Farhadi’s attorney Sophie Borowsky noted that “ideas and concepts are not protected by copyright,” which also means that the document signed by Masihzadeh has no legal value.

“Asghar Farhadi apparently wanted to make clear that he was the one who proposed the idea and the plot of the documentary during the workshop,” Borowsky wrote to THR.

Borowsky added that inspiration for the film came from a Bertolt Brecht play but that the movie is also a free interpretation of Shokri’s story, which Farhadi and his representatives claim was prominent in media well before the workshop. A source provided IndieWire with two Iranian news stories, which appear to have been posted in 2012, detailing Shokri’s story and allegedly serving as research for “A Hero.”

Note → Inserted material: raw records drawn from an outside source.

- alpha-tocopherol [cytosol] <=> alpha-tocopherol [endoplasmic reticulum]. transport of alpha-tocopherol (cytosol to endoplasmic reticulum), no gene assigned. Rhea 71507; MetaNetX MNXR96146.
- 13-carboxy-alpha-tocopherol [endoplasmic reticulum] => 13-carboxy-alpha-tocopherol [cytosol]. transport of 13-carboxy-alpha-tocopherol (cytosol to endoplasmic reticulum), no gene assigned. MetaNetX MNXR205584.
- 13-carboxy-alpha-tocopherol [cytosol] => 13-carboxy-alpha-tocopherol [mitochondria]. transport of 13-carboxy-alpha-tocopherol (cytosol to mitochondria), no gene assigned. MetaNetX MNXR205584.
- FAD [cytosol] <=> FAD [extracellular]. transport of FAD (cytosol to extracellular), encoded by MTREX or PHPT1 or MTMR2 or PLPP3. PMID 14977409, 17466261. Rhea 76535; MetaNetX MNXR153497.
- FAD [mitochondria] + FADH2 [cytosol] <=> FAD [cytosol] + FADH2 [mitochondria]. transport of FAD and FADH2 (cytosol to mitochondria), no gene assigned. MetaNetX MNXR105454.
- hydrogen-cyanide [cytosol] <=> hydrogen-cyanide [extracellular]. transport of hydrogen-cyanide (cytosol to extracellular), no gene assigned. MetaNetX MNXR96957.

Subsystem: Transport reactions
52. Uridine triphosphate pyrophosphohydrolase, EC 3.1.3.31, 3.1.4.1, 3.6.1.19, 3.6.1.23, 3.6.1.8, 3.6.1.9
   H(+) + diphosphate(3-) + UMP(2-) <=> UTP (3-) + H2O  (intracellular)
   Genes: H175_ch4584

53. ATP:dUDP phosphotransferase, EC 2.7.4.6
   H(+) + ATP + dUDP <=> dUTP(3-) + ADP  (intracellular)
   Genes: H175_ch1460

54. dATP:uridine 5'-phosphotransferase, EC 2.7.1.48
   H(+) + dADP + UMP(2-) <=> dATP + uridine  (intracellular)
   Genes: H175_ch3044 or H175_ch3084 or H175_ch4466

55. dGTP:uridine 5'-phosphotransferase, EC 2.7.1.48
   2 H(+) + dGDP + UMP(2-) <=> uridine + dGTP(3-)  (intracellular)
   Genes: H175_ch3044 or H175_ch3084 or H175_ch4466

56. dTTP:uridine 5'-phosphotransferase, EC 2.7.1.48
   2 H(+) + dTDP + UMP(2-) <=> uridine + dTTP(3-)  (intracellular)
   Genes: H175_ch3044 or H175_ch3084 or H175_ch4466

57. deoxythymidine triphosphate:DNA deoxynucleotidyltransferase (DNA-directed), EC 2.7.7.7
   diphosphate(3-) + DNA <=> dTTP(3-) + DNA  (intracellular)
   Genes: H175_285p163 or H175_ch0002 or H175_ch0018 or H175_ch0026 or H175_ch1834 or H175_ch2721 or H175_ch3617 or H175_ch3876 or H175_ch4410 or H175_ch4680 or H175_ch4698

58. ATP:dTDP phosphotransferase, EC 2.7.4.6
   H(+) + dTDP + ATP <=> dTTP(3-) + ADP  (intracellular)
   Genes: H175_ch1460

59. Uridine 5'-monophosphate phosphohydrolase, EC 3.1.3.1, 3.1.3.2, 3.1.3.25, 3.1.3.31, 3.1.3.5, 3.1.4.16
   H2O + UMP(2-) <=> uridine + phosphate  (intracellular)
   Genes: H175_ch3134 or H175_ch4174

60. Cytidine:orthophosphate alpha-D-ribosyltransferase, EC 2.4.2.2
   cytidine + phosphate <=> alpha-D-ribose 1-phosphate(2-) + cytosine  (intracellular)
   Genes: H175_ch1784 or H175_ch4158

61. Cytidine ribohydrolase, EC 3.2.2.1, 3.2.2.3, 3.2.2.8
   H2O + cytidine <=> beta-D-ribose + cytosine  (intracellular)
   Genes: H175_ch1784 or H175_ch4158

62. (S)-dihydroorotate:fumarate oxidoreductase, EC 1.3.98.1
   orotate + succinate(2-) <=> (S)-dihydroorotate + fumarate(2-)  (intracellular)
   Genes: H175_ch3947

63. (S)-dihydroorotate amidohydrolase, EC 3.5.2.3
   H2O + (S)-dihydroorotate <=> H(+) + N-carbamoyl-L-aspartate(2-)  (intracellular)
   Genes: H175_ch3951 or H175_ch4955

64. (S)-dihydroorotate:quinone oxidoreductase, EC 1.3.5.2
   orotate + a quinol <=> a quinone + (S)-dihydroorotate  (intracellular)
   Genes: H175_ch3947

65. (S)-dihydroorotate:NAD+ oxidoreductase, EC 1.3.1.14, 1.3.3.2, 1.3.99.11
   H(+) + NADH(2-) + orotate <=> (S)-dihydroorotate + NAD(+)  (intracellular)
   Genes: H175_ch3947

66. ATP:CDP phosphotransferase, EC 2.7.4.3, 2.7.4.6
   H(+) + CDP + ATP <=> CTP(3-) + ADP  (intracellular)
   Genes: H175_ch1460

67. ATP:CMP phosphotransferase, EC 2.7.4.14, 2.7.4.25, 2.7.4.3
   CDP + ADP <=> ATP + CMP  (intracellular)
   Genes: H175_ch1441

68. 2',3'-Cyclic UMP 3'-nucleotidohydrolase, EC 3.1.4.16
   H2O + 2',3'-cyclic UMP <=> H(+) + 3'-UMP  (intracellular)
   Genes: H175_ch2771 or H175_ch3693 or H175_ch4197

69. 2',3'-Cyclic CMP 3'-nucleotidohydrolase, EC 3.1.4.16
   H2O + 2',3'-cyclic CMP <=> H(+) + 3'-CMP  (intracellular)
   Genes: H175_ch2771 or H175_ch3693 or H175_ch4197

Subsystem: Pyrimidine metabolism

But Masihzadeh claimed that “[Shokri’s] story was never in the national media, it was never on TV, it was not available online or in the public record. It was a story I found and researched on my own.”

Masihzadeh’s classmate Shamas has reportedly testified on her behalf in court. “I always follow what’s happening in Cannes, so I was listening when Mr. Farhadi did an interview [in 2021] about ‘A Hero,’” Shamas said. “When he gave a synopsis [of the film], I swear I froze. I thought, ‘That’s Azadeh’s documentary.’”

Negar Eskandarfar, director of the Karnameh Institute, told THR that the idea for “All Winners” was entirely Masihzadeh’s own.

Eskandarfar also noted a similar plagiarism claim against Farhadi that surfaced from another student in an earlier workshop in 2011. But that student, speaking on anonymity, did not pursue legal action, and told THR, “Mr. Farhadi is a genius filmmaker and what he did with my story is his work.”

IndieWire has reached out to representatives for Farhadi for comment, as well as for Amazon Studios.